Rząd nie odpuścił podatku od sprzedaży detalicznej, ale też nie liczy na przyszłoroczne wpływy do budżetu z tego tytułu. Istnieje bowiem duże prawdopodobieństwo, że w 2018 r. Trybunał Sprawiedliwości UE ciągle nie rozstrzygnie sporu Polski z Komisją Europejską na ten temat.



Z tego właśnie powodu rząd rozpoczął prace nad przedłużeniem zawieszenia poboru podatku handlowego o kolejne dwanaście miesięcy. Projekt kolejnej nowelizacji ustawy został już wpisany do wykazu prac legislacyjnych i programowych Rady Ministrów pod pozycją UD281.

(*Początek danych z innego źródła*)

MNXR158566: Carnitine O-Palmitoyltransferase

Reaction: (11Z)-eicosenoyl-CoA + (R)-carnitine = CoA + Eicosenoylcarnitine(9)
Mass and charge balanced.
Compounds:
- (11Z)-eicosenoyl-CoA (MNXM1103876; chebi:74069), C41H68N7O17P3S, charge -4, SMILES CCCCCCCC/C=C\CCCCCCCCCC(=O)SCCNC(=O)CCNC(=O)[C@H](O)C(C)(C)COP(=O)([O-])OP(=O)([O-])OC[C@H]1O[C@@H](N2C=NC3=C2N=CN=C3N)[C@H](O)[C@@H]1OP(=O)([O-])[O-]
- (R)-carnitine (MNXM1105737; chebi:16347), C7H15NO3, charge 0, SMILES C[N+](C)(C)C[C@H](O)CC(=O)[O-]
- CoA (MNXM727276; chebi:57287), C21H32N7O16P3S, charge -4, SMILES CC(C)(COP(=O)([O-])OP(=O)([O-])OC[C@H]1O[C@@H](N2C=NC3=C2N=CN=C3N)[C@H](O)[C@@H]1OP(=O)([O-])[O-])[C@@H](O)C(=O)NCCC(=O)NCCS
- Eicosenoylcarnitine(9) (MNXM744578; biggM:M01777), C27H51NO4, charge 0, SMILES CCCCCCCCCC/C=C\CCCCCCCC(=O)OC(CC(=O)[O-])C[N+](C)(C)C

The same reaction in each source database:
- BiGG HMR_2684 (Carnitine O-Palmitoyltransferase): Coenzyme A + Eicosenoylcarnitine(9) = L-Carnitine + 11-cis-eicosenoyl-CoA
- BiGG HMR_2686 (Carnitine O-Acetyltransferase): Coenzyme A + Eicosenoylcarnitine(9) = L-Carnitine + 11-cis-eicosenoyl-CoA
# MAPK9 (mitogen-activated protein kinase 9)

Organism: Mus musculus
Source: Phospho.ELM

Substrates and sites (2):
- Bcl2l11 (BCL2 like 11): S55 DGEGDRCPHGSPQGPLAPPAS; S65 SPQGPLAPPASPGPFATRSPL; S73 PASPGPFATRSPLFIFVRRSS; PMID 12818176
- Ets2 (Ets proto-oncogene 2, transcription factor): T72 DSASCELPLLTPCSKAVMSQA; PMID 11027273
microRNA: rno-miR-92b-3p
Species: Rattus norvegicus
Database: miRTarBase
Content: experimentally tested microRNA to target interactions; genes are those of the organism named

Repressed targets with strong evidence (1):
- Cebpb (CCAAT/enhancer binding protein beta): Luciferase reporter assay, Western blot, qRT-PCR, microarray; PMID 23936298

Tested and not found to be a functional target (1):
- Nox4 (NADPH oxidase 4): Luciferase reporter assay, Microarray, qRT-PCR, Western blot; PMID 21071935
Reaction: 3-[(3aS,4S,7aS)-7a-methyl-1,5-dioxo-octahydro-1H-inden-4-yl]propanoate:CoA ligase (AMP-forming)
KEGG reaction R10769

[Equation]
ATP + 3-[(3aS,4S,7aS)-7a-Methyl-1,5-dioxo-octahydro-1H-inden-4-yl]propanoate + CoA <=> AMP + Diphosphate + 3-[(3aS,4S,7aS)-7a-Methyl-1,5-dioxo-octahydro-1H-inden-4-yl]propanoyl-CoA

[Compounds]
* ATP (C00002, C10H16N5O13P3)
* CoA (C00010, C21H36N7O16P3S)
* Diphosphate (C00013, H4P2O7)
* AMP (C00020, C10H14N5O7P)
* 3-[(3aS,4S,7aS)-7a-Methyl-1,5-dioxo-octahydro-1H-inden-4-yl]propanoate (C20199, C13H18O4)
* 3-[(3aS,4S,7aS)-7a-Methyl-1,5-dioxo-octahydro-1H-inden-4-yl]propanoyl-CoA (C20838, C34H52N7O19P3S)

[Substrate-product pairs]
* CoA / 3-[(3aS,4S,7aS)-7a-Methyl-1,5-dioxo-octahydro-1H-inden-4-yl]propanoyl-CoA (RC00004)
* 3-[(3aS,4S,7aS)-7a-Methyl-1,5-dioxo-octahydro-1H-inden-4-yl]propanoate / 3-[(3aS,4S,7aS)-7a-Methyl-1,5-dioxo-octahydro-1H-inden-4-yl]propanoyl-CoA (RC00014)

[Pathways]
* Steroid degradation (map00984)
* Metabolic pathways (map01100)
* Microbial metabolism in diverse environments (map01120)

[Enzymes]
* 3-[(3aS,4S,7aS)-7a-methyl-1,5-dioxo-octahydro-1H-inden-4-yl]propanoate---CoA ligase (EC 6.2.1.41)

[Orthologs]
* HIP---CoA ligase (fadD3, K18687)

[Cross-references]
* RHEA: 41643
MNXR133800: pyruvate kinase

Reaction: 2-oxobutanoate (MNXM159) + ATP (MNXM3) = (E)-Phosphoenol-2-ketobutyrate (MNXM165320) + ADP (MNXM40333)
Not balanced or not checked.
Compounds:
- 2-oxobutanoate (MNXM159; chebi:16763), C4H5O3, charge -1, SMILES CCC(=O)C(=O)[O-]
- ATP (MNXM3; chebi:30616), C10H12N5O13P3, charge -4, SMILES NC1=NC=NC2=C1N=CN2[C@@H]1O[C@H](COP(=O)([O-])OP(=O)([O-])OP(=O)([O-])[O-])[C@@H](O)[C@H]1O
- (E)-Phosphoenol-2-ketobutyrate (MNXM165320; sabiorkM:23410)
- ADP (MNXM40333; chebi:456216), C10H12N5O10P2, charge -3, SMILES NC1=NC=NC2=C1N=CN2[C@@H]1O[C@H](COP(=O)([O-])OP(=O)([O-])[O-])[C@@H](O)[C@H]1O
EC numbers: 2.7.1.40 (pyruvate kinase)

The same reaction in each source database:
- SABIO-RK 9561: ADP + (E)-Phosphoenol-2-ketobutyrate = ATP + 2-Oxobutyrate
Diglucosyl-1,2 distearoylglycerol (cpd15730) in ModelSEED biochemistry

formula C51H96O15, charge 0, mass 948.0

Formed in:
- UDP-glucose + Monoglucosyl-1,2 distearoylglycerol <=> UDP + H+ + Diglucosyl-1,2 distearoylglycerol (rxn10273)
Consumed in:
- 0.01816 phosphatidylethanolamine ditetradecanoyl + 0.07327 phosphatidylethanolamine dihexadecanoyl + 0.02483 phosphatidylethanolamine dioctadecanoyl + 0.005699 Phosphatidylglycerol ditetradecanoyl + 0.02308 Phosphatidylglycerol dihexadecanoyl + 0.007846 Phosphatidylglycerol dioctadecanoyl + 0.05369 Diisoheptadecanoylphosphatidylethanolamine + 0.1262 Dianteisoheptadecanoylphosphatidylethanolamine + 0.008684 Diisotetradecanoylphosphatidylethanolamine + 0.1459 Diisopentadecanoylphosphatidylethanolamine + 0.2473 Dianteisopentadecanoylphosphatidylethanolamine + 0.0341 Diisohexadecanoylphosphatidylethanolamine + 0.008709 Triglucosyl-1,2 dipalmitoylglycerol + 0.002095 Triglucosyl-1,2 dimyristoylglycerol + 0.003029 Triglucosyl-1,2 distearoylglycerol + 0.006468 Triglucosyl-1,2 diisoheptadecanoylglycerol + 0.0152 Triglucosyl-1,2 dianteisoheptadecanoylglycerol + 0.001002 Triglucosyl-1,2 diisotetradecanoylglycerol + 0.0171 Triglucosyl-1,2 diisopentadecanoylglycerol + 0.02897 Triglucosyl-1,2 dianteisopentadecanoylglycerol + 0.004053 Triglucosyl-1,2 diisohexadecanoylglycerol + 0.01694 Diisoheptadecanoylphosphatidylglycerol + 0.03982 Dianteisoheptadecanoylphosphatidylglycerol + 0.002726 Diisotetradecanoylphosphatidylglycerol + 0.04589 Diisopentadecanoylphosphatidylglycerol + 0.07776 Dianteisopentadecanoylphosphatidylglycerol + 0.01074 Diisohexadecanoylphosphatidylglycerol + 0.01447 Diglucosyl-1,2 dipalmitoylglycerol + 0.003517 Diglucosyl-1,2 dimyristoylglycerol + 0.004989 Diglucosyl-1,2 distearoylglycerol + 0.0107 Diglucosyl-1,2 diisoheptadecanoylglycerol + 0.02515 Diglucosyl-1,2 dianteisoheptadecanoylglycerol + 0.001682 Diglucosyl-1,2 diisotetradecanoylglycerol + 0.02855 Diglucosyl-1,2 diisopentadecanoylglycerol + 0.04838 Diglucosyl-1,2 dianteisopentadecanoylglycerol + 0.006735 Diglucosyl-1,2 diisohexadecanoylglycerol + 0.01119 Monoglucosyl-1,2 dipalmitoylglycerol + 0.00276 Monoglucosyl-1,2 dimyristoylglycerol + 0.003807 Monoglucosyl-1,2 distearoylglycerol + 0.008216 Monoglucosyl-1,2 diisoheptadecanoylglycerol + 0.01931 Monoglucosyl-1,2 dianteisoheptadecanoylglycerol + 0.00132 Monoglucosyl-1,2 diisotetradecanoylglycerol + 0.02224 Monoglucosyl-1,2 diisopentadecanoylglycerol + 0.03768 Monoglucosyl-1,2 dianteisopentadecanoylglycerol + 0.005208 Monoglucosyl-1,2 diisohexadecanoylglycerol + 0.002845 Palmitoyllysylphophatidylglycerol + 0.0006934 Myristoyllysylphophatidylglycerol + 0.0009777 Stearoyllysylphophatidylglycerol + 0.0021 Isoheptadecanoyllysylphophatidylglycerol + 0.004935 Anteisoheptadecanoyllysylphophatidylglycerol + 0.0003316 Isotetradecanoyllysylphophatidylglycerol + 0.005621 Isopentadecanoyllysylphophatidylglycerol + 0.009523 Anteisopentadecanoyllysylphophatidylglycerol + 0.001324 Isohexadecanoyllysylphophatidylglycerol + 0.0005977 Palmitoylcardiolipin (B. subtilis) + 0.0001484 Myristoylcardiolipin (B. subtilis) + 0.0002022 Stearoylcardiolipin (B. subtilis) + 0.0004375 Isoheptadecanoylcardiolipin (B. subtilis) + 0.001028 Anteisoheptadecanoylcardiolipin (B. subtilis) + 0.001192 Isopentadecanoylcardiolipin (B. subtilis) + 0.002019 Anteisopentadecanoylcardiolipin (B. subtilis) + 0.0002781 Isohexadecanoylcardiolipin (B. subtilis) <=> Lipid composition of B. subtilis (rxn10201)
- UDP-glucose + Diglucosyl-1,2 distearoylglycerol <=> UDP + H+ + Triglucosyl-1,2 distearoylglycerol (rxn10246)
- 24 CDPglycerol + Diglucosyl-1,2 distearoylglycerol <=> 24 CMP + 24 H+ + Stearoyllipoteichoic acid (n=24), linked, unsubstituted (rxn10291, EC 2.7.8.12)
- 0.0115188 Phosphatidylglycerol ditetradecanoyl + 0.0466491 Phosphatidylglycerol dihexadecanoyl + 0.0158583 Phosphatidylglycerol dioctadecanoyl + 0.0176025 Triglucosyl-1,2 dipalmitoylglycerol + 0.00423439 Triglucosyl-1,2 dimyristoylglycerol + 0.00612218 Triglucosyl-1,2 distearoylglycerol + 0.0130731 Triglucosyl-1,2 diisoheptadecanoylglycerol + 0.0307221 Triglucosyl-1,2 dianteisoheptadecanoylglycerol + 0.00202523 Triglucosyl-1,2 diisotetradecanoylglycerol + 0.0345623 Triglucosyl-1,2 diisopentadecanoylglycerol + 0.0585539 Triglucosyl-1,2 dianteisopentadecanoylglycerol + 0.00819188 Triglucosyl-1,2 diisohexadecanoylglycerol + 0.0342389 Diisoheptadecanoylphosphatidylglycerol + 0.0804838 Dianteisoheptadecanoylphosphatidylglycerol + 0.00550976 Diisotetradecanoylphosphatidylglycerol + 0.0927524 Diisopentadecanoylphosphatidylglycerol + 0.157168 Dianteisopentadecanoylphosphatidylglycerol + 0.0217076 Diisohexadecanoylphosphatidylglycerol + 0.0292466 Diglucosyl-1,2 dipalmitoylglycerol + 0.00710852 Diglucosyl-1,2 dimyristoylglycerol + 0.0100837 Diglucosyl-1,2 distearoylglycerol + 0.0216267 Diglucosyl-1,2 diisoheptadecanoylglycerol + 0.0508329 Diglucosyl-1,2 dianteisoheptadecanoylglycerol + 0.00339964 Diglucosyl-1,2 diisotetradecanoylglycerol + 0.057705 Diglucosyl-1,2 diisopentadecanoylglycerol + 0.0977851 Diglucosyl-1,2 dianteisopentadecanoylglycerol + 0.0136127 Diglucosyl-1,2 diisohexadecanoylglycerol + 0.0226171 Monoglucosyl-1,2 dipalmitoylglycerol + 0.00557848 Monoglucosyl-1,2 dimyristoylglycerol + 0.00769467 Monoglucosyl-1,2 distearoylglycerol + 0.0166061 Monoglucosyl-1,2 diisoheptadecanoylglycerol + 0.0390292 Monoglucosyl-1,2 dianteisoheptadecanoylglycerol + 0.00266797 Monoglucosyl-1,2 diisotetradecanoylglycerol + 0.0449513 Monoglucosyl-1,2 diisopentadecanoylglycerol + 0.0761584 Monoglucosyl-1,2 dianteisopentadecanoylglycerol + 0.0105264 Monoglucosyl-1,2 diisohexadecanoylglycerol + 0.00575028 Palmitoyllysylphophatidylglycerol + 0.00140149 Myristoyllysylphophatidylglycerol + 0.00197612 Stearoyllysylphophatidylglycerol + 0.0042445 Isoheptadecanoyllysylphophatidylglycerol + 0.00997457 Anteisoheptadecanoyllysylphophatidylglycerol + 0.000670226 Isotetradecanoyllysylphophatidylglycerol + 0.0113611 Isopentadecanoyllysylphophatidylglycerol + 0.0192478 Anteisopentadecanoyllysylphophatidylglycerol + 0.00267606 Isohexadecanoyllysylphophatidylglycerol + 0.00120806 Palmitoylcardiolipin (B. subtilis) + 0.000299945 Myristoylcardiolipin (B. subtilis) + 0.000408685 Stearoylcardiolipin (B. subtilis) + 0.00088427 Isoheptadecanoylcardiolipin (B. subtilis) + 0.00207778 Anteisoheptadecanoylcardiolipin (B. subtilis) + 0.00240926 Isopentadecanoylcardiolipin (B. subtilis) + 0.00408078 Anteisopentadecanoylcardiolipin (B. subtilis) + 0.000562093 Isohexadecanoylcardiolipin (B. subtilis) <=> Lipid composition of B. subtilis (rxn13568)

Dokument miałby wejść w życie 1 stycznia 2018 r., do kiedy to obowiązuje inna nowelizacja ustawy, którą prezydent Duda podpisał pod koniec 2016 r. Na jej mocy pobór podatku został zawieszony do końca 2017 r.
Kontrowersyjna danina po wielu protestach ze strony handlowców weszła w życie na początku września 2016 r. Rząd przewidział dwie stawki, tj. 0,8 proc. od przychodu między 17 mln a 170 mln zł miesięcznie i 1,4 proc. dla wyższych przychodów. Kwotę wolną ustalono na poziomie 204 mln zł.
Zakładano, że w 2017 r. do budżetu z tytułu nowej daniny trafi 1,9 mld zł. Plany jednak nie zostały zrealizowane. Kilkanaście dni po wprowadzeniu podatku Komisja Europejska wydała decyzję, w której zobowiązała Polskę do zawieszenia go. Miał on bowiem w niedozwolony sposób faworyzować mniejsze sieci handlowe.
19 października 2016 r. w życie weszło rozporządzenie ministra finansów (Dz.U. z 2016 r. poz. 1723), które zawieszało pobór daniny do końca 2016 r. Jednocześnie 30 listopada 2016 r. Polska zaskarżyła decyzję Brukseli do Trybunału Sprawiedliwości UE. Jego rozstrzygnięcie zdecyduje o tym, czy nasz kraj ma prawo pobierać podatek od sprzedaży detalicznej, czy też nie. Trzeba będzie jednak na nie poczekać dłużej, niż się spodziewano.